▸ **EXERCISE PROMPT**
Below are the records; copy exactly the stretch from the line containing "8. N-(5'-Phospho-D-ribosylformimino)-5-amino-1-, EC" through the line containing "NH3 + Chorismate", both ends included, and nothing else.

▸ **EXTRACTED RECORDS**
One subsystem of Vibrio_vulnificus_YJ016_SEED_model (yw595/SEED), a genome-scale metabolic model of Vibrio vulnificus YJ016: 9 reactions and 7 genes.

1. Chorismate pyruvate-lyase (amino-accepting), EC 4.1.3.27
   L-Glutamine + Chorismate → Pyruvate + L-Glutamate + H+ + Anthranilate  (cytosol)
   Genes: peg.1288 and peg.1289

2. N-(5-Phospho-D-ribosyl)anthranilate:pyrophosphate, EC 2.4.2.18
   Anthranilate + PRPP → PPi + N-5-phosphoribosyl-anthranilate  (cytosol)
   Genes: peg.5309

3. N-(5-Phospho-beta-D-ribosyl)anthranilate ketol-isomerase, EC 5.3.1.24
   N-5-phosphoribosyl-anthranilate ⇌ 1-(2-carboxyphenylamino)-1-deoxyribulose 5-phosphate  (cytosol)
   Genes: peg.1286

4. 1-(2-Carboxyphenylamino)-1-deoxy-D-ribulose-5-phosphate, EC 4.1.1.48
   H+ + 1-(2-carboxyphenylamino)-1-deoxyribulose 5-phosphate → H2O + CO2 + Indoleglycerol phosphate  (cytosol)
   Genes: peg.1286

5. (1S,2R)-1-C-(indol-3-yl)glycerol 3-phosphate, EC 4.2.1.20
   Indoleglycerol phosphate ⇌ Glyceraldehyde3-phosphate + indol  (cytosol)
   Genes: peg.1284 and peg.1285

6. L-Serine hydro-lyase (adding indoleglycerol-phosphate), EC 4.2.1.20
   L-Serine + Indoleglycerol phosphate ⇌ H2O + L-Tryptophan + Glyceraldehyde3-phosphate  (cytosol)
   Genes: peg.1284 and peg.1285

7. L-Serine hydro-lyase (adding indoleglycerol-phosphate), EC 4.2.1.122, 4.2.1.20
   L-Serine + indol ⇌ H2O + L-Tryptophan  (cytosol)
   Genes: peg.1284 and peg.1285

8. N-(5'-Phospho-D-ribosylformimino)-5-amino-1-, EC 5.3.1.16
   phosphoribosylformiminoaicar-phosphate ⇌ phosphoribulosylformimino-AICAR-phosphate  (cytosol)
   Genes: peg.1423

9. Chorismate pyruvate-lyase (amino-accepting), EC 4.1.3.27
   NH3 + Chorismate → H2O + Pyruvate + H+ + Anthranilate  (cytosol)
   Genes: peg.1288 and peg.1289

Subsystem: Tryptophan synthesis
--
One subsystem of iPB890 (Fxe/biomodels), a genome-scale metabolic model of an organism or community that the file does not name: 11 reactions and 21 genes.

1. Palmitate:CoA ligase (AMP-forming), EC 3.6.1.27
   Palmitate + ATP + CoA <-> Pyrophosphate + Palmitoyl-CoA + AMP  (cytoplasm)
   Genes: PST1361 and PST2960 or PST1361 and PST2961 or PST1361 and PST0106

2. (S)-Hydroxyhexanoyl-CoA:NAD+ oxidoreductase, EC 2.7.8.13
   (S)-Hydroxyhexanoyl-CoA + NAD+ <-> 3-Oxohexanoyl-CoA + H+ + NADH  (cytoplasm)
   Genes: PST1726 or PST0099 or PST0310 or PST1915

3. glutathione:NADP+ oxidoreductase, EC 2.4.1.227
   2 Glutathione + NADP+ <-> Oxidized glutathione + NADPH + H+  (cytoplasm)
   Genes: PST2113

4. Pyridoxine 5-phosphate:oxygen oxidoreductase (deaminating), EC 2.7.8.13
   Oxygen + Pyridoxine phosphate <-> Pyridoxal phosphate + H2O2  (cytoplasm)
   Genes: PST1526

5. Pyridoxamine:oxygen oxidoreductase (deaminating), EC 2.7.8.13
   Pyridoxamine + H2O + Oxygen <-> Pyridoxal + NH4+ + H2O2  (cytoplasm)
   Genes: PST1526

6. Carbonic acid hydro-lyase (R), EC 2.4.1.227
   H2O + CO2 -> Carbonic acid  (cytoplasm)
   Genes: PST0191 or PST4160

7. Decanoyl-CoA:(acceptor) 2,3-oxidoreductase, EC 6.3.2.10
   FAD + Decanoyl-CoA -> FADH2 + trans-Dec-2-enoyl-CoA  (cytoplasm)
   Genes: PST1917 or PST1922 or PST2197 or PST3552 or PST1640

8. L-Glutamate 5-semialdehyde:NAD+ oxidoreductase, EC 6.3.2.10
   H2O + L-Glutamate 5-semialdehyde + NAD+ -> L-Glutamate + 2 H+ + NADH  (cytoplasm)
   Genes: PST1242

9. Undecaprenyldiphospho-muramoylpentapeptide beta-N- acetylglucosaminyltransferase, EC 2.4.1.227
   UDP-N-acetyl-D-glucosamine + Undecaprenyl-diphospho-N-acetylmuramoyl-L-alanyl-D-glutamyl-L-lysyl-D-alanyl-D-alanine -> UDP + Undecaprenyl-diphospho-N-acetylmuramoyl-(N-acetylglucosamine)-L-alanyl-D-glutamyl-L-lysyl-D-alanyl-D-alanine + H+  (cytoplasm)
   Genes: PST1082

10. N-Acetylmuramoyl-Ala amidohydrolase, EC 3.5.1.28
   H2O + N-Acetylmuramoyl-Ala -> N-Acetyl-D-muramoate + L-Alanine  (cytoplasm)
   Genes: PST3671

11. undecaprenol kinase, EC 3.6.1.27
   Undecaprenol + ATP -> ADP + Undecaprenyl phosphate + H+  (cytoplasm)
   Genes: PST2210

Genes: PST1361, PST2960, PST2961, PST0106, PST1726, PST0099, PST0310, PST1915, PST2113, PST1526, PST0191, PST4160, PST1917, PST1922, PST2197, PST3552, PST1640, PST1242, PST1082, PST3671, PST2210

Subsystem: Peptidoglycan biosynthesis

▸ **EXERCISE RESULT**
8. N-(5'-Phospho-D-ribosylformimino)-5-amino-1-, EC 5.3.1.16
   phosphoribosylformiminoaicar-phosphate ⇌ phosphoribulosylformimino-AICAR-phosphate  (cytosol)
   Genes: peg.1423

9. Chorismate pyruvate-lyase (amino-accepting), EC 4.1.3.27
   NH3 + Chorismate → H2O + Pyruvate + H+ + Anthranilate  (cytosol)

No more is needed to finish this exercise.